Chapter 1
THE PUNJABI SUBA DEMAND
My 60-year-long journalistic career can be broadly divided into five important phases: 1953–68; 1969–78, 1979–91, 1992–95; and 1996–2013. During these six decades, Punjab first and later Haryana (which came into existence on 1 November 1966) witnessed events, which, in many ways, changed the course of Indian politics.

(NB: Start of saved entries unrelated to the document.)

# Flagellar assembly - Biomaibacter acetigenes
KEGG pathway bacg02040
Organism: Biomaibacter acetigenes (Prokaryotes > Bacteria > Clostridia > Biomaibacter)
Only part of this genome's gene assignments is listed here.
Class: Cellular Processes > Cell motility

## Genes
  flgB (D2962_07345): flagellar basal-body rod protein FlgB [K02387]
  flgC (D2962_07350): flagellar basal-body rod protein FlgC [K02388]
  D2962_07405: flagellar hook protein FlgE [K02390]
  flgF (D2962_15250): flagellar basal-body rod protein FlgF [K02391]
  flgG (D2962_15245): flagellar basal-body rod protein FlgG [K02392]
  flgK (D2962_04260): flagellar hook-associated protein 1 [K02396]
  flgL (D2962_04265): flagellar hook-associated protein 3 FlgL [K02397]
  flgM (D2962_04250): negative regulator of flagellin synthesis FlgM [K02398]
  flhA (D2962_07470): flagellar biosynthesis protein FlhA [K02400]
  flhB (D2962_07465): flagellar biosynthesis protein FlhB [K02401]
  D2962_07510: FliA/WhiG family RNA polymerase sigma factor [K02405]
  fliE (D2962_07355): flagellar hook-basal body complex protein FliE [K02408]
  fliF (D2962_07360): flagellar M-ring protein FliF [K02409]
  fliG (D2962_07365): flagellar motor switch protein FliG [K02410]
  fliI (D2962_07375): flagellar protein export ATPase FliI [K02412; EC 7.4.2.8]
  fliJ (D2962_07380): flagellar protein FliJ [K02413]
  fliM (D2962_07430): flagellar motor switch protein FliM [K02416]
  fliY (D2962_07435): flagellar motor switch protein FliN [K02417]
  fliP (D2962_07450): flagellar biosynthesis protein FliP [K02419]
  fliQ (D2962_07455): flagellar biosynthesis protein FliQ [K02420]
  fliR (D2962_07460): flagellar biosynthesis protein FliR [K02421]
  fliS (D2962_04340): flagellar secretion chaperone FliS [K02422]
  rpoD (D2962_06420): RNA polymerase primary sigma factor [K03086]
Organism: Brassica oleracea
Source: MapMan bin assignment (PLAZA 5.0)

Genes assigned to this bin (1):
- BolC7t44926H

MapMan bin: Chromatin organisation > DNA methylation > RNA-directed DNA methylation (RdDM) pathway > stabilization factor (SGS3)
Identifier: 12.5.1.3
Parent terms: is a Chromatin organisation > DNA methylation > RNA-directed DNA methylation (RdDM) pathway
AGORA2 Acutalibacter muris KB18: Valine, leucine, and isoleucine metabolism
Organism: Acutalibacter muris KB18
23 reactions and 13 genes.

- (R)-2,3-Dihydroxy-3-methylpentanoate + NADP+ ⇌ (R)-3-Hydroxy-3-methyl-2-oxopentanoate + H+ + NADPH in the cytosol. (R)-2,3-Dihydroxy-3-methylpentanoate:NADP+ oxidoreductase (EC 1.1.1.86), encoded by ADH66_RS04575.
- (S)-2-Aceto-2-hydroxybutanoate ⇌ (R)-3-Hydroxy-3-methyl-2-oxopentanoate in the cytosol. (S)-2-Aceto-2-hydroxybutanoate isomerase (EC 1.1.1.86, 5.4.99.3), encoded by ADH66_RS04575.
- 2 isobutyryl-CoA(4-) + O2 → 2 2-Methylprop-2-enoyl-CoA + 2 H2O in the cytosol. acyl-CoA dehydrogenase (Isobutiryl-CoA) (EC 1.3.8.1), encoded by ADH66_RS01805.
- (R)-2,3-Dihydroxy-3-methylbutanoate → 3-methyl-2-oxobutanoate + H2O in the cytosol. dihydroxy-acid dehydratase (2,3-dihydroxy-3-methylbutanoate) (EC 4.2.1.9), encoded by ADH66_RS02080 or ADH66_RS04560.
- 3-Carboxy-3-hydroxy-4-methylpentanoate + CoA + H+ ⇌ 3-methyl-2-oxobutanoate + Acetyl-CoA + H2O in the cytosol. 3-methyl-2-oxobutanoate synthase (EC 2.3.3.13, 4.1.3.12), encoded by ADH66_RS01600.
- 2-Oxoglutarate + L-valine ⇌ 3-methyl-2-oxobutanoate + L-glutamate in the cytosol. Valine Transaminase (EC 2.6.1.42, 2.6.1.6), encoded by ADH66_RS02575.
- 2-Oxoglutarate + L-isoleucine ⇌ 3-methyl-2-oxopentanoate + L-glutamate in the cytosol. Isoleucine Transaminase (EC 2.6.1.42), encoded by ADH66_RS02575.
- 3-methyl-2-oxopentanoate + CoA + NAD+ → 2-methylbutanoyl-CoA(4-) + CO2 + NADH in the cytosol. 2-oxoisovalerate dehydrogenase (acylating; 3-methyl-2-oxopentanoate) (EC 1.2.1.25), no gene assigned.
- 2 2-methylbutanoyl-CoA(4-) + O2 → 2 2-methylcrotonoyl-CoA(4-) + 2 H2O in the cytosol. (S)-2-methylbutanoyl-CoA:oxygen 2,3-oxidoreductase (EC 1.3.8.1), encoded by ADH66_RS01805.
- 2-Oxoglutarate + L-leucine ⇌ 4-methyl-2-oxopentanoate + L-glutamate in the cytosol. Leucine Transaminase (EC 2.6.1.42, 2.6.1.6, 2.6.1.67), encoded by ADH66_RS02575.
- 4-methyl-2-oxopentanoate + CoA + NAD+ ⇌ CO2 + Isovaleryl-CoA + NADH in the cytosol. 2-oxoisovalerate dehydrogenase (acylating; 4-methyl-2-oxopentaoate) (EC 1.2.1.25), no gene assigned.
- (R)-2,3-Dihydroxy-3-methylpentanoate → 3-methyl-2-oxopentanoate + H2O in the cytosol. Dihydroxy-acid dehydratase (2,3-dihydroxy-3-methylpentanoate) (EC 4.2.1.9), encoded by ADH66_RS02080 or ADH66_RS04560.
- 3-Carboxy-2-hydroxy-4-methylpentanoate + NAD+ ⇌ 3-Carboxy-4-methyl-2-oxopentanoate + H+ + NADH in the cytosol. 3-isopropylmalate dehydrogenase (EC 1.1.1.85), encoded by ADH66_RS16580.
- 3-Carboxy-2-hydroxy-4-methylpentanoate ⇌ 2-Isopropylmaleate + H2O in the cytosol. 3-isopropylmalate dehydratase (EC 4.2.1.33), encoded by ADH66_RS16415 or ADH66_RS16395 or (ADH66_RS16395 and ADH66_RS16415).
- 2-Isopropylmaleate + H2O ⇌ 3-Carboxy-3-hydroxy-4-methylpentanoate in the cytosol. 2-isopropylmalate hydratase (EC 4.2.1.33), encoded by ADH66_RS16415 or ADH66_RS16395 or (ADH66_RS16395 and ADH66_RS16415).
- (R)-2,3-Dihydroxy-3-methylbutanoate + NADP+ ⇌ (S)-2-Acetolactate + H+ + NADPH in the cytosol. ketol-acid reductoisomerase (2,3-dihydroxy-3-methylbutanoate) (EC 1.1.1.86), encoded by ADH66_RS04575.
- (S)-2-Acetolactate + Thiamine diphosphate ⇌ Hydroxy ethyl Thiamin diphosphate + Pyruvate in the cytosol. 2-Acetolactate pyruvate-lyase (carboxylating) (EC 2.2.1.6), encoded by (ADH66_RS04590 or ADH66_RS10105) and ADH66_RS10100.
- 2-Oxobutanoate + Hydroxy ethyl Thiamin diphosphate ⇌ (S)-2-Aceto-2-hydroxybutanoate + Thiamine diphosphate in the cytosol. (S)-2-Aceto-2-hydroxybutanoate pyruvate-lyase (carboxylating) (EC 2.2.1.6), encoded by ADH66_RS10100 and (ADH66_RS10105 or ADH66_RS04590).
- H+ + Pyruvate + Thiamine diphosphate → CO2 + Hydroxy ethyl Thiamin diphosphate in the cytosol. pyruvatethiamin diphosphate acetaldehydetransferase (EC 2.2.1.6), encoded by (ADH66_RS10105 or ADH66_RS04590) and ADH66_RS10100.
- (S)-2-Acetolactate ⇌ 2-Oxo-3-hydroxyisovalerate in the cytosol. (S)-2-Acetolactate isomerase (EC 5.4.99.3, 1.1.1.86), encoded by ADH66_RS04575.
- (R)-2,3-Dihydroxy-3-methylbutanoate + NADP+ ⇌ 2-Oxo-3-hydroxyisovalerate + H+ + NADPH in the cytosol. ketol-acid reductoisomerase (2,3-dihydroxy-3-methylbutanoate) (EC 1.1.1.86), encoded by ADH66_RS04575.
- 2-methyl-3-oxopropanoate + CoA + NAD+ → CO2 + NADH + Propanoyl-CoA in the cytosol. methylmalonate-semialdehyde dehydrogenase (EC 1.2.1.27), encoded by ADH66_RS08100.
- CoA + 3-oxopropanoate + NAD+ → Acetyl-CoA + CO2 + NADH in the cytosol. methylmalonate-semialdehyde dehydrogenase (malonic semialdehyde) (EC 1.2.1.27), encoded by ADH66_RS08100.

The 1953–68 phase saw a major turning point in my professional life. It marked my venturing from Urdu journalism into English journalism when, after my two-year stint with the Urdu daily Naya Zamana, I was appointed by the The Times of India as its stringer at Ludhiana. I still cherish the day when I received my first cheque of Rs 256 by way of my monthly retainer on the basis of per column inch of the published news (sent by me). Unlike at present, when almost all English newspapers have their staffers in the districts, in those days, even the well-off newspapers used to have stringers to cover news from the districts.
My tenure with The Times of India paved the way for my appointment in subsequent years as a stringer for other leading English dailies, including The Tribune, The Statesman, The Economic Times, The Indian Express, The Financial Express and the now defunct Patriot. As the remuneration of a part-time newsman working for a single newspaper used to be paltry, a reporter had to work as a stringer for a number of newspapers to earn a decent living. My working for half a dozen English dailies as a stringer enabled me to earn around Rs 1000 per month, which made my family’s position relatively comfortable.
Journalism had become a passion with me. Even in my supposedly honeymoon period, I would be daily pounding away on my typewriter (to finish five to ten stories) till 11 p.m. and then I would walk down to the railway station, a kilometre away, to deliver them at the Frontier Mail’s RMS (Railway Mail Service) bogey. (The train usually arrived at 11.30 p.m.) This was to ensure that the news reached the newspapers the next day. This daily exercise continued till I shifted to Chandigarh in 1968 to join as staff correspondent of the National Herald.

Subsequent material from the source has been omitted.